=== Your instructions ===
Every record below should be printed exactly as it appears.
+ + + + +
UDP-alpha-D-glucuronate biosynthesis in Streptomyces caelestis

Class: Nucleotide-sugar biosynthesis. Proteins placed by automatic annotation (unreviewed entries).

Sub-pathway: UDP-alpha-D-glucuronate from UDP-alpha-D-glucose
Step 1 of 1: UDP-glucose 6-dehydrogenase (EC 1.1.1.22). Genes: ADK41_21995 (A0A0N0S5H3), ADK41_12235 (A0A0N0S6C7), HDA41_003166 (A0A7W9H3V5)
  UDP-alpha-D-glucose + 2 NAD(+) + H2O = UDP-alpha-D-glucuronate + 2 NADH + 3 H(+) [RHEA:23596]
+ + + + +
=== Result of the task ===
UDP-alpha-D-glucuronate biosynthesis in Streptomyces caelestis

Class: Nucleotide-sugar biosynthesis. Proteins placed by automatic annotation (unreviewed entries).

Sub-pathway: UDP-alpha-D-glucuronate from UDP-alpha-D-glucose
Step 1 of 1: UDP-glucose 6-dehydrogenase (EC 1.1.1.22). Genes: ADK41_21995 (A0A0N0S5H3), ADK41_12235 (A0A0N0S6C7), HDA41_003166 (A0A7W9H3V5)
  UDP-alpha-D-glucose + 2 NAD(+) + H2O = UDP-alpha-D-glucuronate + 2 NADH + 3 H(+) [RHEA:23596]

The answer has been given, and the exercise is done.